## Problem description
The expected output is the line bearing "Step 23: (S)-Hydroxyhexanoyl-CoA" followed by all remaining lines of the records, each restated word for word.

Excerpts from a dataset
╭──

beta-Oxidation (module M00087, complete in this genome)
Step 1: Palmitoyl-CoA => trans-Hexadec-2-enoyl-CoA. Palmitoyl-CoA + FAD <=> trans-Hexadec-2-enoyl-CoA + FADH2 (R01279, EC 1.3.3.6, 1.3.8.7, 1.3.8.8, 1.3.8.9). Catalysed by acyl-CoA oxidase: acox3 (101477744), acox1 (101471122); acyl-CoA dehydrogenase: acadm (101473542); long-chain-acyl-CoA dehydrogenase: acadl (101469415); very long chain acyl-CoA dehydrogenase: acadvl (101472773).
Step 2: trans-Hexadec-2-enoyl-CoA <=> (S)-3-Hydroxyhexadecanoyl-CoA. (S)-3-Hydroxyhexadecanoyl-CoA <=> trans-Hexadec-2-enoyl-CoA + H2O (R04738, EC 4.2.1.17). Catalysed by enoyl-CoA hydratase: echs1 (101487381); enoyl-CoA hydratase / 3-hydroxyacyl-CoA dehydrogenase / 3,2-trans-enoyl-CoA isomerase: ehhadh (101484421); enoyl-CoA hydratase / long-chain 3-hydroxyacyl-CoA dehydrogenase: hadhab (101468911), hadhaa (101473024).
Step 3: (S)-3-Hydroxyhexadecanoyl-CoA <=> 3-Oxopalmitoyl-CoA. (S)-3-Hydroxyhexadecanoyl-CoA + NAD+ <=> 3-Oxopalmitoyl-CoA + NADH + H+ (R04737, EC 1.1.1.211, 1.1.1.35). Catalysed by 3-hydroxyacyl-CoA dehydrogenase: hadh (101465947); enoyl-CoA hydratase / 3-hydroxyacyl-CoA dehydrogenase / 3,2-trans-enoyl-CoA isomerase: ehhadh; enoyl-CoA hydratase / long-chain 3-hydroxyacyl-CoA dehydrogenase: hadhab, hadhaa.
Step 4: 3-Oxopalmitoyl-CoA <=> Tetradecanoyl-CoA + Acetyl-CoA. Tetradecanoyl-CoA + Acetyl-CoA <=> CoA + 3-Oxopalmitoyl-CoA (R03991, EC 2.3.1.16). Catalysed by acetyl-CoA acyltransferase 2: acaa2 (101475921); acetyl-CoA acyltransferase: hadhb (101471466); acetyl-CoA acyltransferase 1: acaa1 (101465882).
Step 5: Tetradecanoyl-CoA => trans-Tetradec-2-enoyl-CoA. Tetradecanoyl-CoA + FAD <=> trans-Tetradec-2-enoyl-CoA + FADH2 (R03990, EC 1.3.3.6, 1.3.8.7, 1.3.8.8, 1.3.8.9). Catalysed by acyl-CoA oxidase: acox3, acox1; acyl-CoA dehydrogenase: acadm; long-chain-acyl-CoA dehydrogenase: acadl; very long chain acyl-CoA dehydrogenase: acadvl.
Step 6: trans-Tetradec-2-enoyl-CoA <=> (S)-3-Hydroxytetradecanoyl-CoA. (S)-3-Hydroxytetradecanoyl-CoA <=> trans-Tetradec-2-enoyl-CoA + H2O (R04740, EC 4.2.1.17). Catalysed by enoyl-CoA hydratase: echs1; enoyl-CoA hydratase / 3-hydroxyacyl-CoA dehydrogenase / 3,2-trans-enoyl-CoA isomerase: ehhadh; enoyl-CoA hydratase / long-chain 3-hydroxyacyl-CoA dehydrogenase: hadhab, hadhaa.
Step 7: (S)-3-Hydroxytetradecanoyl-CoA <=> 3-Oxotetradecanoyl-CoA. (S)-3-Hydroxytetradecanoyl-CoA + NAD+ <=> 3-Oxotetradecanoyl-CoA + NADH (R04739, EC 1.1.1.211, 1.1.1.35). Catalysed by 3-hydroxyacyl-CoA dehydrogenase: hadh; enoyl-CoA hydratase / 3-hydroxyacyl-CoA dehydrogenase / 3,2-trans-enoyl-CoA isomerase: ehhadh; enoyl-CoA hydratase / long-chain 3-hydroxyacyl-CoA dehydrogenase: hadhab, hadhaa.
Step 8: 3-Oxotetradecanoyl-CoA <=> Lauroyl-CoA + Acetyl-CoA. Lauroyl-CoA + Acetyl-CoA <=> CoA + 3-Oxotetradecanoyl-CoA (R03858, EC 2.3.1.16). Catalysed by acetyl-CoA acyltransferase 2: acaa2; acetyl-CoA acyltransferase: hadhb; acetyl-CoA acyltransferase 1: acaa1.
Step 9: Lauroyl-CoA => 2-trans-Dodecenoyl-CoA. Lauroyl-CoA + FAD <=> 2-trans-Dodecenoyl-CoA + FADH2 (R03857, EC 1.3.3.6, 1.3.8.7, 1.3.8.8). Catalysed by acyl-CoA oxidase: acox3, acox1; acyl-CoA dehydrogenase: acadm; long-chain-acyl-CoA dehydrogenase: acadl.
Step 10: 2-trans-Dodecenoyl-CoA <=> (S)-3-Hydroxydodecanoyl-CoA. (S)-3-Hydroxydodecanoyl-CoA <=> 2-trans-Dodecenoyl-CoA + H2O (R04170, EC 4.2.1.17). Catalysed by enoyl-CoA hydratase: echs1; enoyl-CoA hydratase / 3-hydroxyacyl-CoA dehydrogenase / 3,2-trans-enoyl-CoA isomerase: ehhadh; enoyl-CoA hydratase / long-chain 3-hydroxyacyl-CoA dehydrogenase: hadhab, hadhaa.
Step 11: (S)-3-Hydroxydodecanoyl-CoA <=> 3-Oxododecanoyl-CoA. (S)-3-Hydroxydodecanoyl-CoA + NAD+ <=> 3-Oxododecanoyl-CoA + NADH + H+ (R04741, EC 1.1.1.211, 1.1.1.35). Catalysed by 3-hydroxyacyl-CoA dehydrogenase: hadh; enoyl-CoA hydratase / 3-hydroxyacyl-CoA dehydrogenase / 3,2-trans-enoyl-CoA isomerase: ehhadh; enoyl-CoA hydratase / long-chain 3-hydroxyacyl-CoA dehydrogenase: hadhab, hadhaa.
Step 12: 3-Oxododecanoyl-CoA <=> Decanoyl-CoA + Acetyl-CoA. Decanoyl-CoA + Acetyl-CoA <=> CoA + 3-Oxododecanoyl-CoA (R04742, EC 2.3.1.16). Catalysed by acetyl-CoA acyltransferase 2: acaa2; acetyl-CoA acyltransferase: hadhb; acetyl-CoA acyltransferase 1: acaa1.
Step 13: Decanoyl-CoA => trans-Dec-2-enoyl-CoA. Decanoyl-CoA + FAD <=> trans-Dec-2-enoyl-CoA + FADH2 (R04754, EC 1.3.3.6, 1.3.8.7, 1.3.8.8). Catalysed by acyl-CoA oxidase: acox3, acox1; acyl-CoA dehydrogenase: acadm; long-chain-acyl-CoA dehydrogenase: acadl.
Step 14: trans-Dec-2-enoyl-CoA <=> (S)-Hydroxydecanoyl-CoA. (S)-Hydroxydecanoyl-CoA <=> trans-Dec-2-enoyl-CoA + H2O (R04744, EC 4.2.1.17). Catalysed by enoyl-CoA hydratase: echs1; enoyl-CoA hydratase / 3-hydroxyacyl-CoA dehydrogenase / 3,2-trans-enoyl-CoA isomerase: ehhadh; enoyl-CoA hydratase / long-chain 3-hydroxyacyl-CoA dehydrogenase: hadhab, hadhaa.
Step 15: (S)-Hydroxydecanoyl-CoA <=> 3-Oxodecanoyl-CoA. (S)-Hydroxydecanoyl-CoA + NAD+ <=> 3-Oxodecanoyl-CoA + NADH + H+ (R04743, EC 1.1.1.211, 1.1.1.35). Catalysed by 3-hydroxyacyl-CoA dehydrogenase: hadh; enoyl-CoA hydratase / 3-hydroxyacyl-CoA dehydrogenase / 3,2-trans-enoyl-CoA isomerase: ehhadh; enoyl-CoA hydratase / long-chain 3-hydroxyacyl-CoA dehydrogenase: hadhab, hadhaa.
Step 16: 3-Oxodecanoyl-CoA <=> Octanoyl-CoA + Acetyl-CoA. Octanoyl-CoA + Acetyl-CoA <=> CoA + 3-Oxodecanoyl-CoA (R03778, EC 2.3.1.16). Catalysed by acetyl-CoA acyltransferase 2: acaa2; acetyl-CoA acyltransferase: hadhb; acetyl-CoA acyltransferase 1: acaa1.
Step 17: Octanoyl-CoA => trans-Oct-2-enoyl-CoA. Octanoyl-CoA + FAD <=> trans-Oct-2-enoyl-CoA + FADH2 (R03777, EC 1.3.3.6, 1.3.8.7, 1.3.8.8). Catalysed by acyl-CoA oxidase: acox3, acox1; acyl-CoA dehydrogenase: acadm; long-chain-acyl-CoA dehydrogenase: acadl.
Step 18: trans-Oct-2-enoyl-CoA <=> (S)-3-Hydroxyoctanoyl-CoA. (S)-3-Hydroxyoctanoyl-CoA <=> trans-Oct-2-enoyl-CoA + H2O (R04746, EC 4.2.1.17). Catalysed by enoyl-CoA hydratase: echs1; enoyl-CoA hydratase / 3-hydroxyacyl-CoA dehydrogenase / 3,2-trans-enoyl-CoA isomerase: ehhadh; enoyl-CoA hydratase / long-chain 3-hydroxyacyl-CoA dehydrogenase: hadhab, hadhaa.
Step 19: (S)-3-Hydroxyoctanoyl-CoA <=> 3-Oxooctanoyl-CoA. (S)-3-Hydroxyoctanoyl-CoA + NAD+ <=> 3-Oxooctanoyl-CoA + NADH + H+ (R04745, EC 1.1.1.211, 1.1.1.35). Catalysed by 3-hydroxyacyl-CoA dehydrogenase: hadh; enoyl-CoA hydratase / 3-hydroxyacyl-CoA dehydrogenase / 3,2-trans-enoyl-CoA isomerase: ehhadh; enoyl-CoA hydratase / long-chain 3-hydroxyacyl-CoA dehydrogenase: hadhab, hadhaa.
Step 20: 3-Oxooctanoyl-CoA <=> Hexanoyl-CoA + Acetyl-CoA. Hexanoyl-CoA + Acetyl-CoA <=> CoA + 3-Oxooctanoyl-CoA (R04747, EC 2.3.1.16). Catalysed by acetyl-CoA acyltransferase 2: acaa2; acetyl-CoA acyltransferase: hadhb; acetyl-CoA acyltransferase 1: acaa1.
Step 21: Hexanoyl-CoA => trans-Hex-2-enoyl-CoA. Hexanoyl-CoA + FAD <=> trans-Hex-2-enoyl-CoA + FADH2 (R04751, EC 1.3.3.6, 1.3.8.1, 1.3.8.5, 1.3.8.7, 1.3.8.8). Catalysed by acyl-CoA oxidase: acox3, acox1; butyryl-CoA dehydrogenase: acads (101477731); acyl-CoA dehydrogenase: acadm; long-chain-acyl-CoA dehydrogenase: acadl; short-chain 2-methylacyl-CoA dehydrogenase: acadsb (101471898).
Step 22: trans-Hex-2-enoyl-CoA <=> (S)-Hydroxyhexanoyl-CoA. (S)-Hydroxyhexanoyl-CoA <=> trans-Hex-2-enoyl-CoA + H2O (R04749, EC 4.2.1.17). Catalysed by enoyl-CoA hydratase: echs1; enoyl-CoA hydratase / 3-hydroxyacyl-CoA dehydrogenase / 3,2-trans-enoyl-CoA isomerase: ehhadh; enoyl-CoA hydratase / long-chain 3-hydroxyacyl-CoA dehydrogenase: hadhab, hadhaa.
Step 23: (S)-Hydroxyhexanoyl-CoA <=> 3-Oxohexanoyl-CoA. (S)-Hydroxyhexanoyl-CoA + NAD+ <=> 3-Oxohexanoyl-CoA + NADH + H+ (R04748, EC 1.1.1.211, 1.1.1.35). Catalysed by 3-hydroxyacyl-CoA dehydrogenase: hadh; enoyl-CoA hydratase / 3-hydroxyacyl-CoA dehydrogenase / 3,2-trans-enoyl-CoA isomerase: ehhadh; enoyl-CoA hydratase / long-chain 3-hydroxyacyl-CoA dehydrogenase: hadhab, hadhaa.
Step 24: 3-Oxohexanoyl-CoA <=> Butanoyl-CoA + Acetyl-CoA. Acetyl-CoA + Butanoyl-CoA <=> CoA + 3-Oxohexanoyl-CoA (R01177, EC 2.3.1.16, 2.3.1.9). Catalysed by acetyl-CoA C-acetyltransferase: acat1 (101479361), acat2 (101479210); acetyl-CoA acyltransferase 2: acaa2; acetyl-CoA acyltransferase: hadhb; acetyl-CoA acyltransferase 1: acaa1.
Step 25: Butanoyl-CoA => Crotonoyl-CoA. Butanoyl-CoA + FAD <=> FADH2 + Crotonoyl-CoA (R01175, EC 1.3.3.6, 1.3.8.1, 1.3.8.7). Catalysed by acyl-CoA oxidase: acox3, acox1; butyryl-CoA dehydrogenase: acads; acyl-CoA dehydrogenase: acadm; short-chain 2-methylacyl-CoA dehydrogenase: acadsb.
Step 26: Crotonoyl-CoA <=> (S)-3-Hydroxybutanoyl-CoA. (S)-3-Hydroxybutanoyl-CoA <=> Crotonoyl-CoA + H2O (R03026, EC 4.2.1.17). Catalysed by enoyl-CoA hydratase: echs1; enoyl-CoA hydratase / 3-hydroxyacyl-CoA dehydrogenase / 3,2-trans-enoyl-CoA isomerase: ehhadh; enoyl-CoA hydratase / long-chain 3-hydroxyacyl-CoA dehydrogenase: hadhab, hadhaa.
Step 27: (S)-3-Hydroxybutanoyl-CoA <=> Acetoacetyl-CoA. (S)-3-Hydroxybutanoyl-CoA + NAD+ <=> Acetoacetyl-CoA + NADH + H+ (R01975, EC 1.1.1.35). Catalysed by 3-hydroxyacyl-CoA dehydrogenase: hadh; enoyl-CoA hydratase / 3-hydroxyacyl-CoA dehydrogenase / 3,2-trans-enoyl-CoA isomerase: ehhadh.
Step 28: Acetoacetyl-CoA <=> Acetyl-CoA. 2 Acetyl-CoA <=> CoA + Acetoacetyl-CoA (R00238, EC 2.3.1.16, 2.3.1.9). Catalysed by acetyl-CoA C-acetyltransferase: acat1, acat2; acetyl-CoA acyltransferase 2: acaa2; acetyl-CoA acyltransferase: hadhb; acetyl-CoA acyltransferase 1: acaa1.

╰──

## Written response
Step 23: (S)-Hydroxyhexanoyl-CoA <=> 3-Oxohexanoyl-CoA. (S)-Hydroxyhexanoyl-CoA + NAD+ <=> 3-Oxohexanoyl-CoA + NADH + H+ (R04748, EC 1.1.1.211, 1.1.1.35). Catalysed by 3-hydroxyacyl-CoA dehydrogenase: hadh; enoyl-CoA hydratase / 3-hydroxyacyl-CoA dehydrogenase / 3,2-trans-enoyl-CoA isomerase: ehhadh; enoyl-CoA hydratase / long-chain 3-hydroxyacyl-CoA dehydrogenase: hadhab, hadhaa.
Step 24: 3-Oxohexanoyl-CoA <=> Butanoyl-CoA + Acetyl-CoA. Acetyl-CoA + Butanoyl-CoA <=> CoA + 3-Oxohexanoyl-CoA (R01177, EC 2.3.1.16, 2.3.1.9). Catalysed by acetyl-CoA C-acetyltransferase: acat1 (101479361), acat2 (101479210); acetyl-CoA acyltransferase 2: acaa2; acetyl-CoA acyltransferase: hadhb; acetyl-CoA acyltransferase 1: acaa1.
Step 25: Butanoyl-CoA => Crotonoyl-CoA. Butanoyl-CoA + FAD <=> FADH2 + Crotonoyl-CoA (R01175, EC 1.3.3.6, 1.3.8.1, 1.3.8.7). Catalysed by acyl-CoA oxidase: acox3, acox1; butyryl-CoA dehydrogenase: acads; acyl-CoA dehydrogenase: acadm; short-chain 2-methylacyl-CoA dehydrogenase: acadsb.
Step 26: Crotonoyl-CoA <=> (S)-3-Hydroxybutanoyl-CoA. (S)-3-Hydroxybutanoyl-CoA <=> Crotonoyl-CoA + H2O (R03026, EC 4.2.1.17). Catalysed by enoyl-CoA hydratase: echs1; enoyl-CoA hydratase / 3-hydroxyacyl-CoA dehydrogenase / 3,2-trans-enoyl-CoA isomerase: ehhadh; enoyl-CoA hydratase / long-chain 3-hydroxyacyl-CoA dehydrogenase: hadhab, hadhaa.
Step 27: (S)-3-Hydroxybutanoyl-CoA <=> Acetoacetyl-CoA. (S)-3-Hydroxybutanoyl-CoA + NAD+ <=> Acetoacetyl-CoA + NADH + H+ (R01975, EC 1.1.1.35). Catalysed by 3-hydroxyacyl-CoA dehydrogenase: hadh; enoyl-CoA hydratase / 3-hydroxyacyl-CoA dehydrogenase / 3,2-trans-enoyl-CoA isomerase: ehhadh.
Step 28: Acetoacetyl-CoA <=> Acetyl-CoA. 2 Acetyl-CoA <=> CoA + Acetoacetyl-CoA (R00238, EC 2.3.1.16, 2.3.1.9). Catalysed by acetyl-CoA C-acetyltransferase: acat1, acat2; acetyl-CoA acyltransferase 2: acaa2; acetyl-CoA acyltransferase: hadhb; acetyl-CoA acyltransferase 1: acaa1.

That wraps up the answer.